In case you’re curious about the science, it has to do with vibrations. The noise damaged the alignment of the hard drivers in the servers, basically shaking them so much that they became useless in terms of their read-write abilities. Noises that reach 110 decibels can affect a hard drive and the fire system was putting out 130 decibels.
1. A Woman in a Tight Sweater
This entry is either the most unbelievable or the most absolutely, totally believable, depending on how you look at the world. In 1968, not just the New York Stock Exchange but Wall Street itself was crippled by Francine Gottfried, otherwise known as “Sweater Girl.”

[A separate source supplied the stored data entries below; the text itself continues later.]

Organism: Homo sapiens
Source: DisGeNet, disease

Members (2):
- IFNA13, IL2

Category: Malignant Vaginal Neoplasm
MNXR160647: Transport of PheLeuAsp, Extracellular

Reaction: PMF (MNXM01) [side 1] + Phenylalanyl-Leucyl-Aspartate (MNXM744835) [side 1] = PMF (MNXM01) [side 2] + Phenylalanyl-Leucyl-Aspartate (MNXM744835) [side 2]
Mass and charge balanced. Transport between compartments.
Compounds:
- PMF (MNXM01; mnx:PMF), H, charge 1, SMILES [H+]
- Phenylalanyl-Leucyl-Aspartate (MNXM744835; biggM:pheleuasp), C19H26N3O6, charge -1, SMILES CC(C)C[C@H](NC(=O)[C@H](N)CC1=CC=CC=C1)C(=O)N[C@H](CC(=O)[O-])C(=O)O

The same reaction in each source database:
- BiGG PHELEUASPt (Transport of PheLeuAsp, Extracellular): H+ [cytosol] + Phenylalanyl-Leucyl-Aspartate [cytosol] = H+ [extracellular] + Phenylalanyl-Leucyl-Aspartate [extracellular]
- VMH PHELEUASPt: h [extracellular] + Phenylalanyl-Leucyl-Aspartate [extracellular] => h [cytosol] + Phenylalanyl-Leucyl-Aspartate [cytosol]
eicosan-1-ol + (9Z)-octadecenoyl-CoA = 1-O-eicosanyl (9Z)-octadecenoate + CoA
Rhea reaction RHEA:38243

Left side:
- eicosan-1-ol [icosan-1-ol]: CHEBI:75627; formula C20H42O, charge 0; SMILES CCCCCCCCCCCCCCCCCCCCO
- (9Z)-octadecenoyl-CoA [oleoyl-CoA(4−)]: CHEBI:57387; formula C39H64N7O17P3S, charge -4; SMILES CCCCCCCC/C=C\CCCCCCCC(=O)SCCNC(=O)CCNC(=O)[C@H](O)C(C)(C)COP(=O)([O-])OP(=O)([O-])OC[C@H]1O[C@@H](n2cnc3c(N)ncnc32)[C@H](O)[C@@H]1OP(=O)([O-])[O-]
Right side:
- 1-O-eicosanyl (9Z)-octadecenoate [arachidyl oleate]: CHEBI:75628; formula C38H74O2, charge 0; SMILES CCCCCCCC/C=C\CCCCCCCC(=O)OCCCCCCCCCCCCCCCCCCCC
- CoA [coenzyme A(4−)]: CHEBI:57287; formula C21H32N7O16P3S, charge -4; SMILES CC(C)(COP(=O)([O-])OP(=O)([O-])OC[C@H]1O[C@@H](n2cnc3c(N)ncnc32)[C@H](O)[C@@H]1OP(=O)([O-])[O-])[C@@H](O)C(=O)NCCC(=O)NCCS
Reaction SMILES (left to right): CCCCCCCCCCCCCCCCCCCCO.CCCCCCCC/C=C\CCCCCCCC(=O)SCCNC(=O)CCNC(=O)[C@H](O)C(C)(C)COP(=O)([O-])OP(=O)([O-])OC[C@H]1O[C@@H](N2C=NC3=C2N=CN=C3N)[C@H](O)[C@@H]1OP(=O)([O-])[O-]>>CCCCCCCC/C=C\CCCCCCCC(=O)OCCCCCCCCCCCCCCCCCCCC.CC(C)(COP(=O)([O-])OP(=O)([O-])OC[C@H]1O[C@@H](N2C=NC3=C2N=CN=C3N)[C@H](O)[C@@H]1OP(=O)([O-])[O-])[C@@H](O)C(=O)NCCC(=O)NCCS
Status: approved, chemically balanced.
Gene Ontology function: GO:0047196 long-chain-alcohol O-fatty-acyltransferase activity
Specific form of: a long chain fatty alcohol + a fatty acyl-CoA = a long-chain alcohol wax ester + CoA (RHEA:38443)

Enzymes curated in Swiss-Prot (2 proteins, 2 organisms):
- Homo sapiens (Human): AWAT1, Acyl-CoA wax alcohol acyltransferase 1 (Q58HT5; physiological direction left-to-right; experimental; PMID:15671038)
- Mus musculus (Mouse): Awat1, Acyl-CoA wax alcohol acyltransferase 1 (A2ADU9; physiological direction left-to-right; by similarity)

Literature: PMID:35238077, PMID:15671038
# KLF4
Organism: Homo sapiens
Identifier: O43474
Protein name: Krueppel-like factor 4

Regulation collected from pathway and interaction resources:
- TP53 (Cellular tumor antigen p53) activates KLF4 [HPRD, SPIKE, Wang; PMID 10749849, 16713569]
- CTNNB1 (Catenin beta-1) activates KLF4 [SIGNOR; PMID 24482235]
- CUL1+RBX1+SKP1 complex inhibits KLF4 [SIGNOR; PMID 26087183]
- FBXO22 (F-box only protein 22) inhibits KLF4 [SIGNOR; PMID 26087183]
- FOXO1 (Forkhead box protein O1) activates KLF4 [SPIKE; PMID 18375530]
- FOXO3 (Forkhead box protein O3) activates KLF4 [SPIKE; PMID 18375530]
- HUWE1 (E3 ubiquitin-protein ligase HUWE1) inhibits KLF4 [SIGNOR; PMID 28084302]
- MUC1 (Mucin-1) activates KLF4 [SIGNOR; PMID 17308127]
- PLK1 (Serine/threonine-protein kinase PLK1) activates KLF4 [PhosphoSite, REACH, SIGNOR, Sparser; PMID 31281496]
- STAT3 (Signal transducer and activator of transcription 3) activates KLF4 [SPIKE; PMID 17129668]
- TRAF6 (TNF receptor-associated factor 6) activates KLF4 [SIGNOR; PMID 31281496]
- Signalling regulators without a cited paper, each activates KLF4: HDAC1, IFNG [Wang]
- Signalling regulators without a cited paper, each inhibits KLF4: KLF5, NOTCH1, RHOA [Wang]
- PPARG (Peroxisome proliferator-activated receptor gamma) induces transcription of KLF4 [ExTRI, GEREDB, NTNU.Curated, TRRUST, DoRothEA confidence D; PMID 15687259, 19551868, 20385121, 23275339]
- KLF4 (Krueppel-like factor 4) induces transcription of KLF4 [ExTRI, NTNU.Curated; PMID 12087155, 22337869, 22854048]
- SP1 (Transcription factor Sp1) induces transcription of KLF4 [ExTRI, FANTOM4, NTNU.Curated, DoRothEA confidence D; PMID 19168719, 22337869, 15051827]
- CDX2 (Homeobox protein CDX-2) induces transcription of KLF4 [ExTRI, GEREDB, NTNU.Curated, TFe, TRRUST, DoRothEA confidence A; PMID 11521200, 23202735]
- STAT6 (Signal transducer and activator of transcription 6) induces transcription of KLF4 [SIGNOR; PMID 22378047, 25934862]
- APC (Adenomatous polyposis coli protein) regulates transcription of KLF4 [TRRUST; PMID 12387883]
- AR (Androgen receptor) regulates transcription of KLF4 [HTRIdb; PMID 20610535]
- CEBPB (CCAAT/enhancer-binding protein beta) represses transcription of KLF4 [ExTRI, NTNU.Curated; PMID 18396140]
- CTNNB1 (Catenin beta-1) represses transcription of KLF4 [TFactS; PMID 12387883]
- DACH1 (Dachshund homolog 1) represses transcription of KLF4 [NTNU.Curated; PMID 20937839]
- DNMT1 (DNA (cytosine-5)-methyltransferase 1) represses transcription of KLF4 [ExTRI, NTNU.Curated; PMID 24755985]
- DNMT3A (DNA (cytosine-5)-methyltransferase 3A) represses transcription of KLF4 [ExTRI, NTNU.Curated; PMID 24755985]
- EGR1 (Early growth response protein 1) induces transcription of KLF4 [ExTRI, NTNU.Curated, PAZAR, DoRothEA confidence D; PMID 22854048]
- FOXO1 (Forkhead box protein O1) induces transcription of KLF4 [TFactS; PMID 18375530]
- FOXO3 (Forkhead box protein O3) induces transcription of KLF4 [TFactS, TFe, DoRothEA confidence A; PMID 18375530]
- HDAC1 (Histone deacetylase 1) represses transcription of KLF4 [TRRUST; PMID 15051827]
- HDAC2 (Histone deacetylase 2) represses transcription of KLF4 [TRRUST; PMID 19486889]
- HDAC4 (Histone deacetylase 4) induces transcription of KLF4 [TRRUST; PMID 21118993]
- KLF5 (Krueppel-like factor 5) represses transcription of KLF4 [ExTRI, GEREDB, NTNU.Curated; PMID 12087155]
- MEF2A (Myocyte-specific enhancer factor 2A) induces transcription of KLF4 [ExTRI, NTNU.Curated; PMID 23884787]
- PPARA (Peroxisome proliferator-activated receptor alpha) induces transcription of KLF4 [ExTRI, NTNU.Curated; PMID 23275339]
- RARA (Retinoic acid receptor alpha) induces transcription of KLF4 [ExTRI, NTNU.Curated; PMID 22337869]
- RUNX1 (Runt-related transcription factor 1) induces transcription of KLF4 [ExTRI, TRRUST, DoRothEA confidence D; PMID 19328795]
- SNAI2 (Zinc finger protein SNAI2) represses transcription of KLF4 [ExTRI, NTNU.Curated; PMID 22203039]
- SOX9 (Transcription factor SOX-9) induces transcription of KLF4 [TRRUST, DoRothEA confidence D; PMID 18977346]
- STAT3 (Signal transducer and activator of transcription 3) induces transcription of KLF4 [GEREDB, KEGG; PMID 19951688]
- TCF4 (Transcription factor 4) induces transcription of KLF4 [TRRUST, DoRothEA confidence D; PMID 18977346]
- TP63 (Tumor protein 63) represses transcription of KLF4 [DoRothEA-A, ExTRI, HTRI, HTRIdb, NTNU.Curated, TRRUST, DoRothEA confidence A; PMID 20972454]
- YBX1 (Y-box-binding protein 1) induces transcription of KLF4 [ExTRI, NTNU.Curated; PMID 22337869]
- hsa-miR-10b-5p targets the mRNA of KLF4 [miRTarBase, miRecords; PMID 20075075, 24216130, 24573354, 26191201, 27669739, 27764757]
- hsa-miR-145 targets the mRNA of KLF4 [miR2Disease, miRTarBase; PMID 19409607, 25273883, 26181633, 26197891, 28380435]
- hsa-miR-7-5p targets the mRNA of KLF4 [miRTarBase; PMID 23384942, 24200387, 26172296, 27431648, 28239300]
- hsa-miR-103a-3p targets the mRNA of KLF4 [miRTarBase; PMID 22593189, 28445396, 32061112]
- hsa-miR-34a targets the mRNA of KLF4 [miRTarBase, ncRDeathDB; PMID 24415058, 25362853, 21211043]
- hsa-miR-92a-3p targets the mRNA of KLF4 [miRTarBase; PMID 27411964, 36214716, 36601739]
- hsa-miR-107 targets the mRNA of KLF4 [miRTarBase; PMID 22593189, 32674073]
- hsa-miR-25-3p targets the mRNA of KLF4 [miRTarBase; PMID 19541842, 25923408]
- hsa-miR-32-5p targets the mRNA of KLF4 [miRTarBase; PMID 26471298, 27871067]
- hsa-miR-92b-3p targets the mRNA of KLF4 [miRTarBase; PMID 31686859, 31933825]
- hsa-miR-128a targets the mRNA of KLF4 [miRTarBase; PMID 23019226]
- hsa-miR-130a targets the mRNA of KLF4 [miRTarBase; PMID 20981674]
- hsa-miR-135b-5p targets the mRNA of KLF4 [miRTarBase; PMID 20981674]
- hsa-miR-152-3p targets the mRNA of KLF4 [miRTarBase; PMID 25218589]
- hsa-miR-15a-5p targets the mRNA of KLF4 [miRTarBase; PMID 23867820]
- hsa-miR-2909 targets the mRNA of KLF4 [ncRDeathDB; PMID 25037230]
- hsa-miR-29a-3p targets the mRNA of KLF4 [miRTarBase; PMID 24281002]
- hsa-miR-34a* targets the mRNA of KLF4 [ncRDeathDB; PMID 21211043]
- hsa-miR-367 targets the mRNA of KLF4 [miRTarBase; PMID 27335771]
- hsa-miR-451b targets the mRNA of KLF4 [miRTarBase; PMID 33725258]
- microRNAs without a cited paper, each targets the mRNA of KLF4: hsa-miR-143 [miR2Disease]
- Small molecules without a cited paper, each acts on KLF4: 3657 [CancerDrugsDB]
- Ubiquitination at Lys32 by TRAF6 [SIGNOR; PMID 31281496]
- Phosphorylation at Ser234 by PLK1 [PhosphoSite, REACH, SIGNOR, Sparser; PMID 31281496]
- Binding partners, no direction known: CREBBP [BioGRID, HINT, HPRD; PMID 21539536, 10666450, 17908689]; EP300 [BioGRID, HINT; PMID 20711222, 17908689]; HDAC2 [BioGRID, HINT; PMID 15561714, 19486889]; KLF6 [HPRD, SPIKE; PMID 10802067, 16189514]; PGR [KEGG]; SP1 [BioGRID, HPRD, SPIKE; PMID 9651398, 12034813, 16713569]; TMEM37 [KEGG]

Intercellular roles and location: intracellular
NetPath pathways: Notch
Pathway: chitin degradation
Organism: Yersinia pseudotuberculosis serotype O:1b (strain IP 31758)

Class: Glycan degradation

Member: Chitooligosaccharide deacetylase, gene chbG (YpsIP31758_1095), UniProt A7FFP8, EC 3.5.1.105
  N,N'-diacetylchitobiose + H2O = N-acetyl-beta-D-glucosaminyl-(1->4)-D-glucosamine + acetate [RHEA:27469]
  diacetylchitobiose-6'-phosphate + H2O = N'-monoacetylchitobiose-6'-phosphate + acetate [RHEA:35083]
  Cofactors: Mg(2+)
  Location: Cytoplasm
  Function: Involved in the degradation of chitin. ChbG is essential for growth on the acetylated chitooligosaccharides chitobiose and chitotriose but is dispensable for growth on cellobiose and chitosan dimer, the deacetylated form of chitobiose. Deacetylation of chitobiose-6-P and chitotriose-6-P is necessary for both the activation of the chb promoter by the regulatory protein ChbR and the hydrolysis of phosphorylated beta-glucosides by the phospho-beta-glucosidase ChbF. Catalyzes the removal of only one acetyl group from chitobiose-6-P to yield monoacetylchitobiose-6-P, the inducer of ChbR and the substrate of ChbF.
  Evidence for the pathway: by sequence model
Regulated entity: FBXO43
Type: protein
Organism: Homo sapiens
Identifier: Q4G163
Protein name: F-box only protein 43

Curated causal relations that act on it:
CAMK2A (Calcium/calmodulin-dependent protein kinase type II subunit alpha) up-regulates the activity of FBXO43 by phosphorylation at Ser192 (NLEKNIPsSASGFSR).
  Evidence (PMID 16407128; in vitro): CaMKII and polo-like kinase 1 sequentially phosphorylate the cytostatic factor Emi2/XErp1 to trigger its destruction and meiotic exit.   these results implicate the 192RSST motif of Emi2 as a critical molecular target of CaMKII during CSF release

CAMK2G (Calcium/calmodulin-dependent protein kinase type II subunit gamma) down-regulates the activity of FBXO43 by phosphorylation.
  Evidence (PMID 25546390; Homo sapiens): Activated CaMKII and polo-like kinase simultaneously phosphorylate and inactivate Emi2 [ xref , xref , xref , xref , xref ]).
Reaction: 4,8-dimethylnonanoyl-CoA (MNXM1104447) + FAD (MNXM1364149) = FADH2 (MNXM1105762) + 2 H(+) (MNXM1) + 4(R),8-dimethyl-trans-2-nonenoyl-CoA (MNXM744499)
Mass and charge balanced.
Compounds:
- 4,8-dimethylnonanoyl-CoA (MNXM1104447; chebi:77061), C32H52N7O17P3S, charge -4, SMILES CC(C)CCCC(C)CCC(=O)SCCNC(=O)CCNC(=O)[C@H](O)C(C)(C)COP(=O)([O-])OP(=O)([O-])OC[C@H]1O[C@@H](N2C=NC3=C2N=CN=C3N)[C@H](O)[C@@H]1OP(=O)([O-])[O-]
- FAD (MNXM1364149; chebi:57692), C27H33N9O15P2, charge 0, SMILES CC1=CC2=C(C=C1C)N(C[C@H](O)[C@H](O)[C@H](O)COP(=O)(O)OP(=O)(O)OC[C@H]1O[C@@H](N3C=NC4=C3N=CN=C4N)[C@H](O)[C@@H]1O)C1=NC(=O)NC(=O)C1=N2
- FADH2 (MNXM1105762; chebi:58307), C27H33N9O15P2, charge -2, SMILES CC1=CC2=C(C=C1C)N(C[C@H](O)[C@H](O)[C@H](O)COP(=O)([O-])OP(=O)([O-])OC[C@H]1O[C@@H](N3C=NC4=C3N=CN=C4N)[C@H](O)[C@@H]1O)C1=C(N2)C(=O)NC(=O)N1
- H(+) (MNXM1; mnx:PROTON), H, charge 1, SMILES [H+]
- 4(R),8-dimethyl-trans-2-nonenoyl-CoA (MNXM744499; vmhM:CE4806), C32H50N7O17P3S, charge -4, SMILES CC(C)CCC[C@H](C)/C=C/C(=O)SCCN=C([O-])CCN=C([O-])[C@@H](O)C(C)(C)COP(=O)(O)OP(=O)(O)OC[C@@H]1O[C@H](N2C=NC3=C(N)N=CN=C32)[C@@H](O)[C@H]1OP(=O)([O-])[O-]

The same reaction in each source database:
- BiGG: Flavin adenine dinucleotide reduced + 2 H+ + 4(R),8-Dimethyl-Trans-2-Nonenoyl Coenzyme A = Flavin adenine dinucleotide oxidized + 4,8 dimethylnonanoyl-CoA
- VMH: Flavin adenine dinucleotide oxidized + 4,8 dimethylnonanoyl-CoA => 2 h + Flavin adenine dinucleotide reduced + 4(R),8-dimethyl-trans-2-nonenoyl-CoA

Names: Medium-Chain Acyl Coenzyme A Dehydrogenase

Source identifiers: BiGG HMR_3522, VMH HMR_3522
MetaNetX MNXR158718
Category: Cushing Syndrome
Organism: Homo sapiens
Source: DisGeNet, disease

Members (5):
- CDH23, CRH, POMC, PRKAR1A, USP8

Gottfried worked on Wall Street at the time, and she used to walk to the office. And there’s no reasonable way to say this, so we’ll just go with what happened – groups of men used to hang out to watch her because she wore tight sweaters. Gottfried’s figure was such that she cast what you might call an alluring silhouette, which is to say the woman had large breasts and, in 1968, the idea of massive crowds of men leaving a large-breasted woman alone was not one that occurred too many.
According to the stories, each passing day saw more and more men joining the crowds to watch her travel to work culminating in all out pandemonium on the afternoon of September 19th. A crowd of 5,000 gathered, while some sources say 6,000, abandoning their offices and leaving the Stock Exchange unmanned.
Police had to close the street and escort her to work at a data processing center as the crowd damaged cars climbing on them to get a better look. Trading came to a halt as bankers and traders ran to their windows to see what was happening.
By October 5th, other women were showing up to cause a scene as well, complete with published measurements and police for crowd control. As for Gottfried, it’s said she was offered $100,000 to make some night club appearances. No word on if she accepted.